Легко отыскивать первоначальных жителей земель, в которых природа приготовила для побежденных надежные убежища; но по этому самому трудно воскрешать летописи беззащитных степей, а в особенности степей, неудобных для землепашества. На них, как на море, нет следов человеческих. Завоеватель кочует по ним свободно, старожил отходит вдаль; вешнею травою зарастает осеннее побоище, и все признаки старины пропадают безвозвратно. Историю степей, как историю морей, приходится угадывать по виду и населению окраин и берегов.

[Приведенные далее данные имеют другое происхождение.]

CATG00000098831.1-ASO_C0013510_06-DEGs
Homo sapiens, Enrichr library FANTOM6 lncRNA KD DEGs

Set type: genes differentially expressed after knockdown, knockout, mutation or overexpression of the named gene
Resource: https://fantom.gsc.riken.jp/6/

Up-regulated or higher (89):
TRIM6, DNAJA4, ADGRG6, CCL7, NPTX2, CITED4, FLRT3, TENT5B, F2RL1, LRRN3, DDIT4L, RCL1, OGFRL1, TMED8, GJD3, INHBA, FLT1, FZD8, CARD10, KRT18, DUSP6, PLXNB2, TMEM26, POLB, CCN2,
CD82, TNFAIP2, RELB, DLL4, SH3TC1, ACP3, ENC1, SNPH, NMT2, NCEH1, CAVIN2, TGM2, SMPD3, PER2, LRATD1, TNFRSF6B, CKB, DLX2, PLPPR4, NFKBIE, ATOH8, DLL3, ODC1, CXCL1, MDM2,
ZNF253, ALDH1B1, INA, LFNG, PHLDB3, HENMT1, FRMD4A, POLR2A, PELI1, EPHA2, COL5A3, PHLDA2, PAG1, RNF122, COQ8A, TM4SF1, TGFB2, DUSP10, KAT2A, TNFRSF10D, PLK2, ZNF583, WNK4, ANPEP, PRSS23,
ZNF76, NECTIN1, TRIM6-TRIM34, HES1, NEDD9, ADRB2, ALDH1A3, CCL2, TGFB1, NEFH, SYNPO, E2F7, ADAMTSL4-AS1, ITPKA

Down-regulated or lower (324):
EPDR1, DMAC2, MIR574, ERV3-1, HEMK1, LOC124900254, HYAL3, WIPI1, GPSM1, CNIH3, NHLRC3, TBC1D16, OSBPL10, RAD18, ZNF438, MEF2A, TTC28, PTPRG, TMTC1, COL8A1, INPP5A, ERV3-1-ZNF117, URM1, EPHB1, THRA,
FLNB, PPP4C, NLGN4Y, KIF1B, ACLY, CMSS1, NUTM2A-AS1, EVA1C, FAM114A1, WTAPP1, RNF144A, ACYP1, LNCTAM34A, TTI1, UBR5, PRRC2C, MINCR, EVC, ATP2A1-AS1, MCOLN1, FOXL2NB, HMSD, MBNL2, NICN1, REV3L,
SRRM1, TMEM106A, MAST2, LDB2, UGGT2, PGM5, TMEM120B, DENND4A, MAML3, ITGAV, RASSF4, SLC20A2, HEATR6-DT, ARMC9, EPHB2, RFTN1, EFCAB11, ARID1B, SORT1, SLC9A9, TNIK, C6orf141, ZMIZ1, MRPS31, HMBOX1,
CA12, SUGP2, ZNF804A, PTPRD, TOX, ABI1, STXBP1, ZNF254, GALNS, KANK1, MTHFD2L, FLRT2, WDFY2, MCRIP1, RAB7A, POLA1, EEF2K, MTR, GSDME, PBX1, TBC1D31, TMSB15B, XRCC4, TAF1, SAMD5,
SPECC1L, HSPB2-C11orf52, SLC35D4, LYAR, GLUD1, HECW2, NAA80, DHRS4-AS1, RHOQ, ARNT2, ABHD17B, KCNE4, PCNX1, IFT81, RASAL2, DIAPH3, ZFP64, NCALD, MGMT, TMEM116, LINC01397, EFCAB13, CSMD2, MFSD8, PRRX1,
SEMA6A, NHS, WDR70, ADAMTS2, ABCD4, STRN3, PTPN14, DERA, TASOR2, THOC2, PALM2AKAP2, APBA1, KYAT1, TYW1, ANXA5, NFASC, XXYLT1, GLI2, SMIM14, TPTEP1, SLC22A4, TEAD1, SPECC1L-ADORA2A, PLEKHG1, CHCHD6,
LRRN4CL, GLI3, INPP4B, AHSA2P, SCFD2, AKNAD1, CASTOR3P, ME3, UBASH3B, PTGS1, DRC8, PDZRN3, EGFR, ABLIM1, GRTP1, VAV2, PARAIL, SPOCK1, ZBTB20, PTGS2, KIRREL1, ATP6V1G2, PLAGL1, EPB41, ROBO2,
CAMKK1, LINC00937, AIG1, SDHB, CYB5B, MKX, PCED1B, SIRPA, ANKRD29, CARMIL1, FAM86DP, IFI44, RIC8B, ABTB2, KIAA1217, MFSD11, DNAH5, PPP3CB, SNX25, DHRS1, NUPR1, EXOC4, TNS1, HS2ST1, SPOCD1,
HELZ, LINC01372, NSUN4, PHKA2, ALPK1, KHDC1, RORA, TRERF1, NSUN5P1, DCAKD, RBX1, PI4KB, IFI27L1, UQCC1, LMOD1, HSD3B7, GNAI2, SLC38A6, GLRX3, HDAC4, ARHGEF9, EP400, ST6GALNAC3, INSR, RBMXL1,
GRIA3, TRAF3IP2-AS1, SCN8A, EXOC7, BMPER, TRIP11, FOXO3, KIAA1328, CDK14, EOLA1-DT, FUBP3, RCAN2, LOC100130207, PLEKHM1, NRM, NFIA, HSD17B12, DLG5, CDK5RAP2, FOXN3, PGLS, CORO7-PAM16, SYNGR1, PXYLP1, TIAM2,
LOC105376156, RAC3, MIMS1, LBH, ZNF232-AS1, CAMK1D, LIMS2, GNPDA1, NAALADL2, SHANK2, ECHDC2, BDH1, RPAP2, CTIF, NRBP2, STAU1, GPC6, NTF3, INVS, FAM228B, BORCS5, MAP2, TRIM2, ATP10A, DDX11,
IL13RA1, DNER, VPS50, LENG8, RAB2B, STOML1, MYO18A, CLCC1, PLA2G4C, BMPR1B, DAAM2, PARN, CCDC14, TCTA, PRDX6-AS1, RAB11FIP5, SH2D5, ATP6V1G2-DDX39B, ZNF724, ADCY6, CARD19, ALG1L10P, USP54, OGG1, HCFC1R1,
TMEM255B, NUDCD3, UGGT1, MAMSTR, TTC27, CEMIP, PCOTH, MMP11, ELAVL1, IFT38, CAMTA2, EXOC6B, GALNT14, GPHRA, ZNF350-AS1, SCN9A, WRN, ZFP41, SEC16B, CLCN6, NCAM1, PTPRJ, RBMS1, RAB22A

Оттого‑то смешно допрашивать киргизскую землю или наше междуречие Волги и Днепра об их коренных паселенцах. Вероятно, киргизы не имеют ничего общего с массагетами (геты великие,иначе ваны великие,или юей–ти великие, та–юей–ти,по китайцам, соседи и родня азам южным и азам северным) и, без всякого спора, между Днепром и Волгою нельзя подсмотреть ни малейшего следа кочевых скифов Геродотовых или древнейших киммерийцев. Точно так же почти все пространство Сибири, за исключением горных областей, несколько раз переменяло владельцев своих, хотя можно утвердительно сказать, что они всегда принадлежали к желтому племени до русского завоевания.
95
Это самое мнение о сродстве коренных жителей Индийского полуострова с желтым, или туранским, племенем в последние года появилось и в западной науке и начинает в ней приниматься, благодаря в особенности трудам известного оксфордского профессора Макса Миллера, который основал его на сходстве строения языков у этих народов. —Изд.
96
Парасу–Рама (Парашурама)—в древнеиндийской мифологии не восьмая, а шестая аватара (воплощение) Вишну, в которой его миссия состояла в избавлении варны брахманов от тирании кшатриев; после истребления кшатриев Парашурама передал землю во владение брахманам.
97
Речь идет о поэме «Рамаяна», в поздних книгах которой Рама представлен уже как седьмая аватара Вишну.
98
Куша, или Куша–двина, была одной из семи великих стран, из которых, по представлению древних индусов, началась земля. —Изд.